Start of Block
isoheptadecanoyl-1-acylglycerol-3-phosphate O-acyltransferase | 1-isoheptadecanoyl-sn-glycerol 3-phosphate (15-methyl-hexadecanoyl, iso-C17) + fa11coa, Iso-C17:0 CoA Isoheptadecanoyl-CoA -> CoA + 1,2-diisoheptadecanoyl-sn-glycerol 3-phosphate (15-methyl-hexadecanoyl, iso-C17) | cytosol | 2.3.1.51 | ACIN5099_RS22200 or ACIN5099_RS10940 | -
isoheptadecanoyl-phosphatidate cytidylyltransferase | CTP + H+ + 1,2-diisoheptadecanoyl-sn-glycerol 3-phosphate (15-methyl-hexadecanoyl, iso-C17) -> CDP-1,2-diisoheptadecanoylglycerol (15-methyl-hexadecanoyl, iso-C17) + Diphosphate | cytosol | 2.7.7.41 | ACIN5099_RS06810 | -
isoheptadecanoyl-CDPdiacylglycerolsn-glycerol-3-phosphate 3-phosphatidyltransferase | CDP-1,2-diisoheptadecanoylglycerol (15-methyl-hexadecanoyl, iso-C17) + Glycerol 3-phosphate -> CMP + H+ + Phosphatidylglycerophosphate (15-methyl-hexadecanoyl, iso-C17) | cytosol | 2.7.8.5 | ACIN5099_RS13555 | -
isoheptadecanoyl-Phosphatidylglycerophosphate phosphohydrolase | H2O + Phosphatidylglycerophosphate (15-methyl-hexadecanoyl, iso-C17) -> Phosphatidylglycerol (15-methyl-hexadecanoyl, iso-C17) + phosphate | cytosol | 3.1.3.27 | ACIN5099_RS0104060 | -
isoheptadecanoyl-CDPdiacylglycerol-serine O-phosphatidyltransferase | CDP-1,2-diisoheptadecanoylglycerol (15-methyl-hexadecanoyl, iso-C17) + L-serine -> CMP + H+ + Phosphatidylserine (15-methyl-hexadecanoyl, iso-C17) | cytosol | 2.7.8.8 | ACIN5099_RS15160 | -
isoheptadecanoyl-phosphatidylserine decarboxylase | H+ + Phosphatidylserine (15-methyl-hexadecanoyl, iso-C17) -> CO2 + Phosphatidylethanolamine (15-methyl-hexadecanoyl, iso-C17) | cytosol | 4.1.1.65 | ACIN5099_RS10020 | -
Glycerol-3-Phosphate Dehydrogenase (NAD) | Glycerol 3-phosphate + NAD+ <-> Dihydroxyacetone phosphate + H+ + NADH | cytosol | 1.1.1.94 | ACIN5099_RS16925 | -
Alkaline Phosphatase | Dihydroxyacetone phosphate + H2O -> glycerone + phosphate | cytosol | 3.1.3.1 | ACIN5099_RS14315 | -
glycerol-3-phosphate dehydrogenase (NADP) | Glycerol 3-phosphate + NADP+ -> Dihydroxyacetone phosphate + H+ + NADPH | cytosol | 1.1.1.94 | ACIN5099_RS16925 | -
glycerol-3-phosphate dehydrogenase (ubiquinone-8) | Glycerol 3-phosphate + Ubiquinone-8 -> Dihydroxyacetone phosphate + Ubiquinol-8 | cytosol | 1.1.99.5 | ACIN5099_RS10770 | -
glycerol-3-phosphate dehydrogenase (menaquinone-8) | Glycerol 3-phosphate + Menaquinone 8 -> Dihydroxyacetone phosphate + Menaquinol 8 | cytosol | 1.1.99.5 | ACIN5099_RS10770 | -
glycerol-3-phosphate dehydrogenase (demethylmenaquinone-8) | 2-Demethylmenaquinone 8 + Glycerol 3-phosphate -> 2-Demethylmenaquinol 8 + Dihydroxyacetone phosphate | cytosol | 1.1.99.5 | ACIN5099_RS10770 | -
glycerol 3 phosphate dehydrogenase FAD irreversible | FAD + Glycerol 3-phosphate -> Dihydroxyacetone phosphate + FADH2 | cytosol | - | ACIN5099_RS10770 | -
Phosphatidylserine syntase (n-C14:0) | CDP-1,2-ditetradecanoylglycerol + L-serine -> CMP + H+ + phosphatidylserine (ditetradecanoyl, n-C14:0) | cytosol | 2.7.8.8 | ACIN5099_RS15160 | -
Phosphatidylserine decarboxylase (n-C14:0) | H+ + phosphatidylserine (ditetradecanoyl, n-C14:0) -> CO2 + phosphatidylethanolamine (ditetradecanoyl, n-C14:0) | cytosol | 4.1.1.65 | ACIN5099_RS10020 | -
6-carboxyhexanoate-CoA ligase | ATP + CoA + Pimelate -> AMP + Pimeloyl-CoA + Diphosphate | cytosol | 6.2.1.14 | - | -
diacylglycerol kinase (n-C12:0) | 1,2-Diacyl-sn-glycerol (didodecanoyl, n-C12:0) + ATP -> ADP + H+ + 1,2-didodecanoyl-sn-glycerol 3-phosphate | cytosol | 2.7.1.107 | ACIN5099_RS16820 | -
diacylglycerol kinase (n-C14:0) | 1,2-Diacyl-sn-glycerol (ditetradecanoyl, n-C14:0) + ATP -> ADP + H+ + 1,2-ditetradecanoyl-sn-glycerol 3-phosphate | cytosol | 2.7.1.107 | ACIN5099_RS16820 | -
diacylglycerol kinase (n-C14:1) | 1,2-Diacyl-sn-glycerol (ditetradec-7-enoyl, n-C14:1) + ATP -> ADP + H+ + 1,2-ditetradec-7-enoyl-sn-glycerol 3-phosphate | cytosol | 2.7.1.107 | ACIN5099_RS16820 | -
diacylglycerol kinase (n-C16:0) | 1,2-Diacyl-sn-glycerol (dihexadecanoyl, n-C16:0) + ATP -> ADP + H+ + 1,2-dihexadecanoyl-sn-glycerol 3-phosphate | cytosol | 2.7.1.107 | ACIN5099_RS16820 | -
diacylglycerol kinase (n-C16:1) | 1,2-Diacyl-sn-glycerol (dihexadec-9-enoyl, n-C16:1) + ATP -> ADP + H+ + 1,2-dihexadec-9-enoyl-sn-glycerol 3-phosphate | cytosol | 2.7.1.107 | ACIN5099_RS16820 | -
diacylglycerol kinase (n-C18:0) | 1,2-Diacyl-sn-glycerol (dioctadecanoyl, n-C18:0) + ATP -> ADP + H+ + 1,2-dioctadecanoyl-sn-glycerol 3-phosphate | cytosol | 2.7.1.107 | ACIN5099_RS16820 | -
diacylglycerol kinase (n-C18:1) | 1,2-Diacyl-sn-glycerol (dioctadec-11-enoyl, n-C18:1) + ATP -> ADP + H+ + 1,2-dioctadec-11-enoyl-sn-glycerol 3-phosphate | cytosol | 2.7.1.107 | ACIN5099_RS16820 | -
Glycerophosphodiester Phosphodiesterase (Glycerophosphocholine) | sn-Glycero-3-phosphocholine + H2O -> Choline + Glycerol 3-phosphate + H+ | cytosol | 3.1.4.2, 3.1.4.46 | ACIN5099_RS16810 or ACIN5099_RS21580 or ACIN5099_RS12230 | -
anteisoheptadecanoyl-Diacylglycerol kinase | 1,2-Dianteisoheptadecanoyl-sn-glycerol + ATP -> ADP + H+ + 1,2-dianteisoheptadecanoyl-sn-glycerol 3-phosphate (14-methyl-hexadecanoyl, anteiso-C17) | cytosol | 2.7.1.107 | ACIN5099_RS16820 | -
End of Block
TASK DIRECTIONS: Every line above from the line with "diacylglycerol kinase (n-C16:1)" to the line with "diacylglycerol kinase (n-C18:1)", inclusive, must be returned exactly; no other line belongs in the reply.

REPLY:
diacylglycerol kinase (n-C16:1) | 1,2-Diacyl-sn-glycerol (dihexadec-9-enoyl, n-C16:1) + ATP -> ADP + H+ + 1,2-dihexadec-9-enoyl-sn-glycerol 3-phosphate | cytosol | 2.7.1.107 | ACIN5099_RS16820 | -
diacylglycerol kinase (n-C18:0) | 1,2-Diacyl-sn-glycerol (dioctadecanoyl, n-C18:0) + ATP -> ADP + H+ + 1,2-dioctadecanoyl-sn-glycerol 3-phosphate | cytosol | 2.7.1.107 | ACIN5099_RS16820 | -
diacylglycerol kinase (n-C18:1) | 1,2-Diacyl-sn-glycerol (dioctadec-11-enoyl, n-C18:1) + ATP -> ADP + H+ + 1,2-dioctadec-11-enoyl-sn-glycerol 3-phosphate | cytosol | 2.7.1.107 | ACIN5099_RS16820 | -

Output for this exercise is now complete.